"Neal will be a terrific leader for YouTube.”
Neal Mohan will succeed Susan Wojcicki as the new CEO of YouTube.
Wojcicki has served as the platform’s leader for nine years but is stepping down.
Mohan joined Google in 2007 as part of the DoubleClick purchase and eventually rose to the position of senior vice president of Display and Video Advertising.
Wojcicki has spent years working closely with Mohan.
The two of them first worked together building Google’s display advertising business and Mohan has been Wojcicki’s right-hand man at YouTube since 2015.
On Neal Mohan’s appointment, Wojcicki said:
“He has a wonderful sense for our product, our business, our creator and user communities, and our employees.
“Neal will be a terrific leader for YouTube.”
Sundar Pichai, CEO of Google’s parent company Alphabet, said:
“Susan has built an exceptional team and has in Neal a successor who is ready to hit the ground running and lead YouTube through its next decade of success.”
Wojcicki stated that she will now devote her time to “focusing on my family, health, and personal projects I’m passionate about.”
In 2015, Mohan was appointed Chief Product Officer of YouTube.
In addition to assisting with the CEO transition, Wojcicki said that she will serve as an advisor to both Google and Alphabet in the long run.
The former CEO described how she joined Google earlier in her career when Larry Page and Sergey Brin, “a couple of Stanford graduate students,” were developing the search engine.
She said: “I saw the potential of what they were building, which was incredibly exciting, and although the company had only a few users and no revenue, I decided to join the team”
She continued reminiscing on her origins at the company and reflected that “it would be one of the best decisions of my life”.

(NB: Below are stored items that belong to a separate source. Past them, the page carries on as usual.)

Cardiolipin Biosynthesis CL(16:0/20:5(5Z,8Z,11Z,14Z,17Z)/22:5(7Z,10Z,13Z,16Z,19Z)/18:0) (SMP0207718)

Organism: Homo sapiens
Category: Metabolite Pathway / Metabolic

Summary:
Cardiolipin (CL) is an important component of the inner mitochondrial membrane where it constitutes about 20% of the total lipid composition. It is essential for the optimal function of numerous enzymes that are involved in mitochondrial energy metabolism (Wikipedia). Cardiolipin biosynthesis occurs mainly in the mitochondria, but there also exists an alternative synthesis route for CDP-diacylglycerol that takes place in the endoplasmic reticulum. This second route may supplement this pathway. All membrane-localized enzymes are coloured dark green in the image. First, dihydroxyacetone phosphate (or glycerone phosphate) from glycolysis is used by the cytosolic enzyme glycerol-3-phosphate dehydrogenase [NAD(+)] to synthesize sn-glycerol 3-phosphate. Second, the mitochondrial outer membrane enzyme glycerol-3-phosphate acyltransferase esterifies an acyl-group to the sn-1 position of sn-glycerol 3-phosphate to form 1-acyl-sn-glycerol 3-phosphate (lysophosphatidic acid or LPA). Third, the enzyme 1-acyl-sn-glycerol-3-phosphate acyltransferase converts LPA into phosphatidic acid (PA or 1,2-diacyl-sn-glycerol 3-phosphate) by esterifying an acyl-group to the sn-2 position of the glycerol backbone. PA is then transferred to the inner mitochondrial membrane to continue cardiolipin synthesis. Fourth, magnesium-dependent phosphatidate cytidylyltransferase catalyzes the conversion of PA into CDP-diacylglycerol. Fifth, CDP-diacylglycerol--glycerol-3-phosphate 3-phosphatidyltransferase synthesizes phosphatidylglycerophosphate (PGP). Sixth, phosphatidylglycerophosphatase and protein-tyrosine phosphatase dephosphorylates PGP to form phosphatidylglycerol (PG). Last, cardiolipin synthase catalyzes the synthesis of cardiolipin by transferring a phosphatidyl group from a second CDP-diacylglycerol to PG. It requires a divalent metal cation cofactor.

Proteins:
Glycerol-3-phosphate dehydrogenase [NAD(+)], cytoplasmic (GPD1, P21695); 1-Acyl-sn-glycerol-3-phosphate acyltransferase epsilon (AGPAT5, Q9NUQ2); Phosphatidate cytidylyltransferase 2 (CDS2, O95674); CDP-diacylglycerol--glycerol-3-phosphate 3-phosphatidyltransferase, mitochondrial (PGS1, Q32NB8); Phosphatidylglycerophosphatase and protein-tyrosine phosphatase 1 (PTPMT1, Q8WUK0); Cardiolipin synthase (CRLS1, Q9UJA2); Glycerol-3-phosphate acyltransferase

Genes in the diagram:
GPAM

Metabolites:
CDP-DG(16:0/20:5(5Z,8Z,11Z,14Z,17Z)); CDP-DG(22:5(7Z,10Z,13Z,16Z,19Z)/18:0); Coenzyme A; Cytidine monophosphate; Cytidine triphosphate; Dihydroxyacetone phosphate; Eicosapentaenoyl-CoA; Glycerol 3-phosphate; Hydrogen Ion; LysoPA(16:0/0:0); NAD; NADH; PA(16:0/20:5(5Z,8Z,11Z,14Z,17Z)); PG(16:0/16:0); PGP(16:0/20:5(5Z,8Z,11Z,14Z,17Z)); Phosphate; Pyrophosphate; Water

Reactions among these elements:
1. Dihydroxyacetone phosphate + NADH => Glycerol 3-phosphate + NAD; enzyme: Glycerol-3-phosphate dehydrogenase [NAD(+)], cytoplasmic (GPD1)
2. CDP-DG(16:0/20:5(5Z,8Z,11Z,14Z,17Z)) + Glycerol 3-phosphate => PGP(16:0/20:5(5Z,8Z,11Z,14Z,17Z)) + Cytidine monophosphate; enzyme: CDP-diacylglycerol--glycerol-3-phosphate 3-phosphatidyltransferase, mitochondrial
3. LysoPA(16:0/0:0) + Eicosapentaenoyl-CoA => Coenzyme A + PA(16:0/20:5(5Z,8Z,11Z,14Z,17Z)); enzyme: 1-Acyl-sn-glycerol-3-phosphate acyltransferase epsilon

References:
PMID 16678169, PMID 21173190, PMID 22409430, PMID 18238778, PMID 24549054, PMID 7772607, PMID 14702039, PMID 17974005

Wojcicki later held a variety of positions, including senior vice president of ads, marketing manager, co-creator of Google Image Search, in charge of the company’s first video and book searches, an early contributor to the creation of AdSense, and participant in the YouTube and DoubleClick acquisitions.
Wojcicki’s resignation also carries significant significance for Google and technology in general.
She has long been one of the incredibly few women running a significant tech company.
She also played a crucial role in the formation of Google. In 1998, she famously rented out her Silicon Valley garage to co-founders Larry Page and Sergey Brin and a year later, she became the company’s 16th employee.